Pull out from the material below all lines with "phosphate".
** Opening EXTRACTED MATERIAL block **
Urea cycle in Streptococcus macedonicus 679
Subsystem of AGORA2 Streptococcus macedonicus 679, a genome-scale metabolic model of Streptococcus macedonicus 679, version 2.01. It holds 4 reactions and 3 genes.

1. N-acetylglutamate synthase, EC 2.3.1.1
   Acetyl-CoA + L-glutamate -> N-acetyl-L-glutamate(2-) + Coenzyme A + proton  (cytosol)
   Genes: SMA679_RS03320

2. N-acetyl-g-glutamyl-phosphate reductase, EC 1.2.1.38
   2-acetamido-5-oxopentanoate + Nicotinamide adenine dinucleotide phosphate + hydrogenphosphate <-> N-acetyl-L-gamma-glutamyl phosphate(3-) + proton + Nicotinamide adenine dinucleotide phosphate - reduced  (cytosol)
   Genes: SMA679_RS03315

3. L-Glutamate 5-Semialdehyde Dehydratase (Spontaneous)
   L-Glutamate 5-semialdehyde -> 1-Pyrroline-5-carboxylate + Water + proton  (cytosol)

4. ornithine carbamoyltransferase, EC 2.1.3.3
   Carbamoyl phosphate + Ornithine <-> L-citrulline + proton + hydrogenphosphate  (cytosol)
   Genes: SMA679_RS02995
** Closing EXTRACTED MATERIAL block **
**TASK OUTPUT**.
2. N-acetyl-g-glutamyl-phosphate reductase, EC 1.2.1.38
   2-acetamido-5-oxopentanoate + Nicotinamide adenine dinucleotide phosphate + hydrogenphosphate <-> N-acetyl-L-gamma-glutamyl phosphate(3-) + proton + Nicotinamide adenine dinucleotide phosphate - reduced  (cytosol)
   Carbamoyl phosphate + Ornithine <-> L-citrulline + proton + hydrogenphosphate  (cytosol)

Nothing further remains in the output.